Нижинский-Барышников-Уилсон

15 декабря 2016  – 21 января 2017 – Théâtre de la Ville /Espace  Pierre Cardin

После Сполето, Милана, Риги, Мадрида, Монте-Карло и Лиона спектакль Уилсона-Барышникова  наконец доехал до Парижа. Михаил Барышников рассказывал, что получил за свою карьеру  множество предложений сыграть Нижинского, в том числе  в 1970 году от Игмара Бергмана. И вот, свершилось. Моноспектакль  « Letter to a man », «Письмо человеку», по Дневнику Вацлава Нижинского, Боб Уилсон поставил специально для  него: один великий танцовщик исполняет роль другого. Между тем,  к искусству танца спектакль имеет самое отдаленное отношение. Он о человеке, впадающем в безумие, и человек этот раньше был великим танцором. А теперь нам явственен лишь наивный воображаемый мир сумасшедшего, как его увидел Уилсон. Впрочем, Барышников признается в этом сам:  «Я не играю Нижинского, я играю его безумие».

         «Письмо человеку» – коллаж из обрывков повторяющихся фраз, бессвязных мыслей, музыкальных фонограмм, закадровых голосов: партитура Нижинского из « Дневника » разложена на два  языка, русский (сам Барышников), английский (Уилсон), плюс женский голос в озвучании хореографа Люсинды Чайлдз. Плюс французский в субтитрах,  причем все три перевода не всегда совпадают по смыслу. Пространство тоже фрагментарно –череда вырванных  из тьмы сцены картинок, контуры которых,  как всегда у Боба, очерчены светом. Силуэт актера на фоне светового задника выглядит  еще одной иллюстрацией к излюбленному Уилсоном экспрессионистскому сюжету в стиле «носферату». (Почти аскетичная холодная красота уилсоновских картинок, видимо, призвана остудить внутренний пыл безумного гения, удержать от перебора патетического). Барышников – изысканный фрак и набеленное лицо –  не танцует, только демонстрирует свойственную ему грацию движений в серии застывших поз и типичных для почерка американского режиссера изломанных жестов. Разве что меланхолии чуть больше обычного. Осколочное видение мира  сумасшедшего – да, конечно. Но внутри, если вдуматься,  из отрывков  навязчиво повторяющихся танцующих фраз можно вывести нечто почти  логически стройное,  размышления о Боге: «Я есть бог. Я есть дух», «Я не Дягилев» повторяется много раз, как заклинание. «Бог ни в школах, бог в душе. Я человек с ошибками. Но Бог хочет всем помочь.  Ты есть зверь. Я есть Бог. Я божья тварь, но я не вещь. Я перед бездной. Но Бог не хочет, чтобы я упал. Потому что он помогает мне, когда я падаю. Бог есть жизнь, а не смерть». Все-таки это письмо не к Дягилеву, его Пигмалиону и злому гению одновременно, а послание к человечеству, внутренний монолог Нижинского с Богом и  самим  собой. Спектакль начинается у руин городского дома, вдали виднеется покосившийся кладбищенский крест, и эта картинка накладывается на текст Нижинского: «я знаю, что такое война, ибо я воевал с матерью мой жены…» Общая катастрофа проживается через глубоко личное. А  заканчивается  действо в маленьком  кукольном театре столь любимого им «Петрушки»: «Вацлав Нижинский», эти слова Барышников впервые произносит сам, прежде чем исчезнуть за складками красного бархатного занавеса, и это самый пронзительный эпизод  спектакля.

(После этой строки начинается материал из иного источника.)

MAPKAPK2 (Homo sapiens): relations recorded in MSigDB transcription factor motif sets

MAPKAPK2 has its expression controlled by ELK1; ETS1; ETS2; ETV4; SRF; TFDP1.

       В целом же,  все как–то  вторично, поверхностно, оставляет сильное ощущение  «дежа вю», оттого спектакль, который идет  всего один час,  кажется бесконечно долгим. Наивные комические репризы кабаре, легкая музыка, лубочный Дягилев проплывает по сцене в лодочке из мультика, а в эпизоде, когда Нижинский вспоминает, как искал  проституток на улицах Парижа, на сцену выкатываются фанерные  лубочные игрушки, словно выскочившие из  спектакля по Хармсу: девочка с гигантским петушком на поводке. Некоторые сцены не лишены поэзии, например, размышления о Дягилеве, предпринятые паяцем,  повисающим  на стуле вниз головой. Постоянная тема марионетки,  вовсе не стремящейся освободиться от своего кукольника,  проходит сквозь все почти творения  режиссера. В этом ряду и создание Барышникова. Но Нижинский как персонаж кукольного театра  Уилсона – немного узко.

      На премьере спектакль принимали тепло, но без привычного восторга парижан перед американским авангардистом. И редкий случай, многие послепремьерные рецензии не скрывали разочарований. Впрочем, две главные газеты, Figaro и Monde, Мишу Барышникова взахлеб хвалили.